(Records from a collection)
───
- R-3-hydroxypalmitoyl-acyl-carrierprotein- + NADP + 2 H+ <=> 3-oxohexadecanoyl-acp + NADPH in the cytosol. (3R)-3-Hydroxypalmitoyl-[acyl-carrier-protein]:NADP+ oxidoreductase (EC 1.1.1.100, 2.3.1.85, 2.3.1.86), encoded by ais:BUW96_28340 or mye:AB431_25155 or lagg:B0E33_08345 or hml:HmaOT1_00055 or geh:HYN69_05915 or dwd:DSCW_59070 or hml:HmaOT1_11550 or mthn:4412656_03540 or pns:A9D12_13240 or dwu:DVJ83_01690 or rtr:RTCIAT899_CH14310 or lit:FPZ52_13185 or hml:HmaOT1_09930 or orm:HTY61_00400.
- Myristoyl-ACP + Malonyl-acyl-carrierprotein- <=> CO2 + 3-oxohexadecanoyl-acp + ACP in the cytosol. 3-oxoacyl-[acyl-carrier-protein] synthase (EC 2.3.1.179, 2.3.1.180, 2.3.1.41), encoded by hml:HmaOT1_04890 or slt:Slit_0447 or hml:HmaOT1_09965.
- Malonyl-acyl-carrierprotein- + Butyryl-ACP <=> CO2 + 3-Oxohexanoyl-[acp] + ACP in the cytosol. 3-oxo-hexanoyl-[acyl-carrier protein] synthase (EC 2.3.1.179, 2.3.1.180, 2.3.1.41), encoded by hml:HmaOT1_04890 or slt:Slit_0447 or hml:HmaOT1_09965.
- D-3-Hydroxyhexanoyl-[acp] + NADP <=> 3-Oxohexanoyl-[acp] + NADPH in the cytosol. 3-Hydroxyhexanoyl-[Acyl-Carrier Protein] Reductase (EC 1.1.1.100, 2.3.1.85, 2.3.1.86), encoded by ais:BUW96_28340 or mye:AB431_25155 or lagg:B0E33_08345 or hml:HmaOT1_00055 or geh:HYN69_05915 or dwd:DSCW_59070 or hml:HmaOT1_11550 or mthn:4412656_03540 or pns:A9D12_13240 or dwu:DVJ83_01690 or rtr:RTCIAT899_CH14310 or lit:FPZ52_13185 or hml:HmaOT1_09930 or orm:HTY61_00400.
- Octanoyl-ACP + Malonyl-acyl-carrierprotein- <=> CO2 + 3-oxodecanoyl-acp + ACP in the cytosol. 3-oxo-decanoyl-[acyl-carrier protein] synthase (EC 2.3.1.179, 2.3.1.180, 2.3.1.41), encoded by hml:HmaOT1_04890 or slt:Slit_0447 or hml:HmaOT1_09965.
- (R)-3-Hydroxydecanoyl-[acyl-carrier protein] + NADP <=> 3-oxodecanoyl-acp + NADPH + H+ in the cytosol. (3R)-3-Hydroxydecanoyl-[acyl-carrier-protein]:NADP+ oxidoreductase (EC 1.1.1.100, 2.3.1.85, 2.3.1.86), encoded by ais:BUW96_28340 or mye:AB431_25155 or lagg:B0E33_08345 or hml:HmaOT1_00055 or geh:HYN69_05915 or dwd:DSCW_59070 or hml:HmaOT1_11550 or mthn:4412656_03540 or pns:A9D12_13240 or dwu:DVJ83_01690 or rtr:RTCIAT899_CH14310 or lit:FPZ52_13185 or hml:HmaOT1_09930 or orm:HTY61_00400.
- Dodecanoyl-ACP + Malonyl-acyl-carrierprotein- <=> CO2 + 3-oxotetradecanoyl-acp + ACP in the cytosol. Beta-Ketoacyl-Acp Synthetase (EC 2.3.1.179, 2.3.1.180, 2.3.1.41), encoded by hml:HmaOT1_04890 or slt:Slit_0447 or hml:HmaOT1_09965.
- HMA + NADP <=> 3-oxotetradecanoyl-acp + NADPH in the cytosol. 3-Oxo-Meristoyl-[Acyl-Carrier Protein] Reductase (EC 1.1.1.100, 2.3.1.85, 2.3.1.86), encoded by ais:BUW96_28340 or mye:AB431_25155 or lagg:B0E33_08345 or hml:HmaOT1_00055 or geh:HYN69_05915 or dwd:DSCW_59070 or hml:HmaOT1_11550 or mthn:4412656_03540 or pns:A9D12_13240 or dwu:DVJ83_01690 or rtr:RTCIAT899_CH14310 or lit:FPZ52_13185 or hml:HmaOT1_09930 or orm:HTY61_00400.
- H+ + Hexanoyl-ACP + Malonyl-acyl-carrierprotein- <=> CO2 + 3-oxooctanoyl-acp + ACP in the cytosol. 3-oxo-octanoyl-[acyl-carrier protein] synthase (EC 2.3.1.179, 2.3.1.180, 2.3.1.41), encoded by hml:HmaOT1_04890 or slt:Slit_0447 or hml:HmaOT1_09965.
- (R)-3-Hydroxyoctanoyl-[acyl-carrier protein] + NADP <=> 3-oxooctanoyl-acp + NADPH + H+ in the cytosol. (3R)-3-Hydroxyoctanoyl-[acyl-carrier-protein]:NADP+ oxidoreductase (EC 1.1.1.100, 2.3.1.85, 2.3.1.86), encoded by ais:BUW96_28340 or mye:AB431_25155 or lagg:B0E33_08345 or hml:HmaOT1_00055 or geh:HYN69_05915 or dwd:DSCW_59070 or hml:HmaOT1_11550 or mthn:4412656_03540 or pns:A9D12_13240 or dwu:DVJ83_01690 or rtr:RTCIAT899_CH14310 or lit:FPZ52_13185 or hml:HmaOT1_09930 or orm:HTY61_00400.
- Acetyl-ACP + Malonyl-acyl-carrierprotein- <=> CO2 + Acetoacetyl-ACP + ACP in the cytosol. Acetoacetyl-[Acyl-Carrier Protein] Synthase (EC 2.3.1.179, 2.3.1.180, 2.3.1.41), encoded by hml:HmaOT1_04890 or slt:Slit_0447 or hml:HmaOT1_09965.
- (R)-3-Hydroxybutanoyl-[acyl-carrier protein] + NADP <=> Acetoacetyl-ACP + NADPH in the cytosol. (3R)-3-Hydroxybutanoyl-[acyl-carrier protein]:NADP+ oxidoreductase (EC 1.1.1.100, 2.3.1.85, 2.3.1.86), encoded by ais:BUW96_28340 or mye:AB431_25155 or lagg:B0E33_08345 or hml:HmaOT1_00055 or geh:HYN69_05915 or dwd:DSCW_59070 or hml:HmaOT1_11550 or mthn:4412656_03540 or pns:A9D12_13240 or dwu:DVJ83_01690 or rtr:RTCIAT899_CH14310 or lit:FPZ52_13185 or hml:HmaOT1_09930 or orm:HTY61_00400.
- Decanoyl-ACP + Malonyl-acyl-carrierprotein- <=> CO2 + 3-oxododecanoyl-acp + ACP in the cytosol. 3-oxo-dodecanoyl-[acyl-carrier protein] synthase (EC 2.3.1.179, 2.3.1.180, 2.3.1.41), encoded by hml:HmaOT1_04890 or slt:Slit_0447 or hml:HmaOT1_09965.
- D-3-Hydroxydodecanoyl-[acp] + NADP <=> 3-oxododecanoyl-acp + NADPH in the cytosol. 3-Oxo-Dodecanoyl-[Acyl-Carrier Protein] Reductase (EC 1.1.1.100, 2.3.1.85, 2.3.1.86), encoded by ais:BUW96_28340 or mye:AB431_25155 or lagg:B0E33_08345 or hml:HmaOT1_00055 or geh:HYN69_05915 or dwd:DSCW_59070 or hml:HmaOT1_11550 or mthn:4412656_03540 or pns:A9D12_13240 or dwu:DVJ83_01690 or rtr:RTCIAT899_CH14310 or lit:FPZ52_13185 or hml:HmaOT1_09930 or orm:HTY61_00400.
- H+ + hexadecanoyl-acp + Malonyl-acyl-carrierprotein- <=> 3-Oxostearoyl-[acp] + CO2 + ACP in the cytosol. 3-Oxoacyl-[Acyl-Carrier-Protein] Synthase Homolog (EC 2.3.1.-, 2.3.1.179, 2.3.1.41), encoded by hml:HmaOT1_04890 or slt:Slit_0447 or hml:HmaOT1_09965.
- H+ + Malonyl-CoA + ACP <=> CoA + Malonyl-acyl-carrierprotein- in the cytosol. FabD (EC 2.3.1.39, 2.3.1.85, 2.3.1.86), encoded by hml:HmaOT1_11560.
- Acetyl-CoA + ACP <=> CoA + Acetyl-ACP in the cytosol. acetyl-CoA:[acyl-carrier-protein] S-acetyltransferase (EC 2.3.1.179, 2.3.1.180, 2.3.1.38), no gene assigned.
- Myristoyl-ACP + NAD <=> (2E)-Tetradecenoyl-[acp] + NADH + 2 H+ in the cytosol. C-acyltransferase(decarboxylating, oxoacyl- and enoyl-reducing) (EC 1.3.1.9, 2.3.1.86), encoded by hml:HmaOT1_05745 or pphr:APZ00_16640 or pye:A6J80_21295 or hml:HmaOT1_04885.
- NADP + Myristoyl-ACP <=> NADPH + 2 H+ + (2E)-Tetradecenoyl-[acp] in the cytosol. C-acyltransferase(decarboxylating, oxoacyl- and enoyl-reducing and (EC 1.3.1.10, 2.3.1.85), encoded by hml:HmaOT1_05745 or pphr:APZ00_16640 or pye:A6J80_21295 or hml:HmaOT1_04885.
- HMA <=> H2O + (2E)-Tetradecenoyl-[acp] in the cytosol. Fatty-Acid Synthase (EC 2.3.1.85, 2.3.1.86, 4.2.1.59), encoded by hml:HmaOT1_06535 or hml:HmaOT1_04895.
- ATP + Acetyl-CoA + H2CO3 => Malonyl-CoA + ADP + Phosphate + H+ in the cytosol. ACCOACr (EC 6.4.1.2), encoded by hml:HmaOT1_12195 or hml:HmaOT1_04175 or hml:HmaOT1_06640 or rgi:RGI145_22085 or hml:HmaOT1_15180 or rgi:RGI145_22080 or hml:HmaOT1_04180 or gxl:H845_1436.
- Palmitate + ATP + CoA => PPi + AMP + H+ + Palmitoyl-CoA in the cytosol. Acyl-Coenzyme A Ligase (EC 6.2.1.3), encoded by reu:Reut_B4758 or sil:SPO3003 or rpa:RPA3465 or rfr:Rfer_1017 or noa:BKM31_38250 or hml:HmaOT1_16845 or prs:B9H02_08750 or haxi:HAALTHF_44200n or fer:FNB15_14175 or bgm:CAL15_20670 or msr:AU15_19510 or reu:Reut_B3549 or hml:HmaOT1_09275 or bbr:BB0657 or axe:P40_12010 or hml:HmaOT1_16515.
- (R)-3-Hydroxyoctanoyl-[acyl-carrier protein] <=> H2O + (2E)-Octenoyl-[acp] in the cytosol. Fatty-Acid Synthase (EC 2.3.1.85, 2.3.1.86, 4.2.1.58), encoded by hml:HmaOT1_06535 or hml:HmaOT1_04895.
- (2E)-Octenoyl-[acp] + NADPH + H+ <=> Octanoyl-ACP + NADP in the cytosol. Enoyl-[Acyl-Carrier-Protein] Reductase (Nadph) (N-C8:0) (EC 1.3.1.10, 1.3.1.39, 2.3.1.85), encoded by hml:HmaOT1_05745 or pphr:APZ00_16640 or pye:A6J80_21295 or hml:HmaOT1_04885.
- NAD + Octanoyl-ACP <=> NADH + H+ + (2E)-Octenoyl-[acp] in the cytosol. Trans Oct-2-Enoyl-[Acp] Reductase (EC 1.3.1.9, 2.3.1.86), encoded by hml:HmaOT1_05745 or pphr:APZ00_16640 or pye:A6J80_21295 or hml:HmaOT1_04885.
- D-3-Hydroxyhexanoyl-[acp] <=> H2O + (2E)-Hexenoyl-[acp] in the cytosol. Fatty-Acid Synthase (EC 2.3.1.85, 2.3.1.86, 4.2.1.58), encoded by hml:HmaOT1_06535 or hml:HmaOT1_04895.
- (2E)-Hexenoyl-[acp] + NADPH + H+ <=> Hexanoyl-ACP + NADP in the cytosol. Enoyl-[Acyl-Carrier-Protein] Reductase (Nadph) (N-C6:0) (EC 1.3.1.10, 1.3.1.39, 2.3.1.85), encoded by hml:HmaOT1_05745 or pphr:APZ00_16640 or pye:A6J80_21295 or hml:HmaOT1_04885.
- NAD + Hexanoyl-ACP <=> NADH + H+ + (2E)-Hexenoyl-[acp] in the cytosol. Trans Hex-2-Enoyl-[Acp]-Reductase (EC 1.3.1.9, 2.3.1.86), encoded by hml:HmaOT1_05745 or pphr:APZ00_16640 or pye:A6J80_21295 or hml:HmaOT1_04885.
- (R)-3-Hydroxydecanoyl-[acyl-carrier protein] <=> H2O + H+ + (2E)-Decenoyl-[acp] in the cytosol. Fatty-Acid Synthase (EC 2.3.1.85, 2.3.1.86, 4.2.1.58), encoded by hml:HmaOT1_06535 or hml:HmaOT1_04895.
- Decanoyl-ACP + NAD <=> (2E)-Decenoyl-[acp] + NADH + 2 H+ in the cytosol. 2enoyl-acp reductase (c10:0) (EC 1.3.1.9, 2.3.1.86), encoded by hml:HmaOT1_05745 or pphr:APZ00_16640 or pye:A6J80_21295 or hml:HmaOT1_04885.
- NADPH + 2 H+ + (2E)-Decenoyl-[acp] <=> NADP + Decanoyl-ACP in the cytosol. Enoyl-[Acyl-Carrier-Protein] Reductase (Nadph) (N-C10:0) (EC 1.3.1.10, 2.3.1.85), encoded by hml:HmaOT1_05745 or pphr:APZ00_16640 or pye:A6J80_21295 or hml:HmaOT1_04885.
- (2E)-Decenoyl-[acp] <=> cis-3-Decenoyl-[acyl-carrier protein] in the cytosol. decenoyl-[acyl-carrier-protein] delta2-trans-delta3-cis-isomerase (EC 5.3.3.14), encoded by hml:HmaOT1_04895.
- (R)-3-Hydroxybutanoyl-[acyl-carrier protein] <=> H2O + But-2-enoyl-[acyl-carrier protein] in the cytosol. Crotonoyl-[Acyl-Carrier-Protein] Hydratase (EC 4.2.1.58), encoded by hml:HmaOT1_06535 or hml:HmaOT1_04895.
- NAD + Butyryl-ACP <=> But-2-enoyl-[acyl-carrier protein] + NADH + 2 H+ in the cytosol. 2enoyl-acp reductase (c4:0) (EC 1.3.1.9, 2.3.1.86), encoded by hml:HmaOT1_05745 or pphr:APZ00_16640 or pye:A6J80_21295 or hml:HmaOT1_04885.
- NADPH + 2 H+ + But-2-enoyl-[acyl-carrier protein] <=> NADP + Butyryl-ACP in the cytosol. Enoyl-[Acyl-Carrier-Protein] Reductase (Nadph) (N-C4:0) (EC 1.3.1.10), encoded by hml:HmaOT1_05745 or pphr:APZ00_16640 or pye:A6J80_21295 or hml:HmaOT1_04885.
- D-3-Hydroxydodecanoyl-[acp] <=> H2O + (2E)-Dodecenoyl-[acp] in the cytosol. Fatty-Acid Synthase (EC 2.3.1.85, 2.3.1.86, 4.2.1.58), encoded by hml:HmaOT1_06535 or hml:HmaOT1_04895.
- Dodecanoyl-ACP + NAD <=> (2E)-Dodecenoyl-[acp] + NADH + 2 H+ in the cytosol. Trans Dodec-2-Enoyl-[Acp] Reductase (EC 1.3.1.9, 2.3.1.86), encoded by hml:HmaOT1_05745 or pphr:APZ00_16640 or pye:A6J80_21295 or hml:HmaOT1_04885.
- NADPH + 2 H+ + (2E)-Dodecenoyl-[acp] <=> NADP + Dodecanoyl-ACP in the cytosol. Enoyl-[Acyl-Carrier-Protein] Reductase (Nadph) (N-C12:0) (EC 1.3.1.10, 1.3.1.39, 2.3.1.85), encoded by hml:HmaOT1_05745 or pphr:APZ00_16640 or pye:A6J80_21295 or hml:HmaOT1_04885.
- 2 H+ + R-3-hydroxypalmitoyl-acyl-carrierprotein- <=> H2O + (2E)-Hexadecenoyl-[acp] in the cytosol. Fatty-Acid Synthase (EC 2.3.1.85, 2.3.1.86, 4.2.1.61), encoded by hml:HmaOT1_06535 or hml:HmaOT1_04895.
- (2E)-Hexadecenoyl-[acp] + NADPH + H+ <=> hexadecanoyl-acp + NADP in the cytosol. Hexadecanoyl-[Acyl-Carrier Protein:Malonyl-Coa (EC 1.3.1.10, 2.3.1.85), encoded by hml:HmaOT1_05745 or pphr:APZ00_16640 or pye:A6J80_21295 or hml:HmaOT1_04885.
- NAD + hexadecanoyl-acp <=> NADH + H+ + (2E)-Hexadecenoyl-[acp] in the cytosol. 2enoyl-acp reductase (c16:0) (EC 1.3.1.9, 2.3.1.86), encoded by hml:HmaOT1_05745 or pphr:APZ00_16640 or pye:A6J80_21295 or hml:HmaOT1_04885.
───
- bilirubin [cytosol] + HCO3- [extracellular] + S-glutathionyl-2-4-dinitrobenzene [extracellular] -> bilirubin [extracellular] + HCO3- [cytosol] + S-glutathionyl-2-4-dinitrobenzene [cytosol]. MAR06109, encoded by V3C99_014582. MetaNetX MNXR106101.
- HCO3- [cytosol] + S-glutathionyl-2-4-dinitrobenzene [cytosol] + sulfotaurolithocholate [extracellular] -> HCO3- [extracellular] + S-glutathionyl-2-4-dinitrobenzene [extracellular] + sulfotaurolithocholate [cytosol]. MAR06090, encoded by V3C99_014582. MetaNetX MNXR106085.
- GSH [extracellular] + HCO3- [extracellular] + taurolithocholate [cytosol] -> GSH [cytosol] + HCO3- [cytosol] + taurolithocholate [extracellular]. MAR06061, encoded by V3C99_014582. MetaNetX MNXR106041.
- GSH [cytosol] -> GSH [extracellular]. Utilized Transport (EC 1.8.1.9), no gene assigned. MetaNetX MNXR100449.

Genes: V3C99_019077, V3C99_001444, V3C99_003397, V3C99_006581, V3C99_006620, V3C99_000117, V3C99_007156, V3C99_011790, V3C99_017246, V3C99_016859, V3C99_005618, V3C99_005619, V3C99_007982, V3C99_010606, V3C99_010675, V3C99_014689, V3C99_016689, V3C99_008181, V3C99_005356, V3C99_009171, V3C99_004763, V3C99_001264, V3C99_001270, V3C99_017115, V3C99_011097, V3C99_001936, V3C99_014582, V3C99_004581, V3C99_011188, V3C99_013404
───
Task directions =
Look back at the entries above and repeat, unchanged, every line from the line holding "- D-3-Hydroxydodecanoyl-[acp] <=>" through the line holding "- (2E)-Hexadecenoyl-[acp] +".

Answer box =
- D-3-Hydroxydodecanoyl-[acp] <=> H2O + (2E)-Dodecenoyl-[acp] in the cytosol. Fatty-Acid Synthase (EC 2.3.1.85, 2.3.1.86, 4.2.1.58), encoded by hml:HmaOT1_06535 or hml:HmaOT1_04895.
- Dodecanoyl-ACP + NAD <=> (2E)-Dodecenoyl-[acp] + NADH + 2 H+ in the cytosol. Trans Dodec-2-Enoyl-[Acp] Reductase (EC 1.3.1.9, 2.3.1.86), encoded by hml:HmaOT1_05745 or pphr:APZ00_16640 or pye:A6J80_21295 or hml:HmaOT1_04885.
- NADPH + 2 H+ + (2E)-Dodecenoyl-[acp] <=> NADP + Dodecanoyl-ACP in the cytosol. Enoyl-[Acyl-Carrier-Protein] Reductase (Nadph) (N-C12:0) (EC 1.3.1.10, 1.3.1.39, 2.3.1.85), encoded by hml:HmaOT1_05745 or pphr:APZ00_16640 or pye:A6J80_21295 or hml:HmaOT1_04885.
- 2 H+ + R-3-hydroxypalmitoyl-acyl-carrierprotein- <=> H2O + (2E)-Hexadecenoyl-[acp] in the cytosol. Fatty-Acid Synthase (EC 2.3.1.85, 2.3.1.86, 4.2.1.61), encoded by hml:HmaOT1_06535 or hml:HmaOT1_04895.
- (2E)-Hexadecenoyl-[acp] + NADPH + H+ <=> hexadecanoyl-acp + NADP in the cytosol. Hexadecanoyl-[Acyl-Carrier Protein:Malonyl-Coa (EC 1.3.1.10, 2.3.1.85), encoded by hml:HmaOT1_05745 or pphr:APZ00_16640 or pye:A6J80_21295 or hml:HmaOT1_04885.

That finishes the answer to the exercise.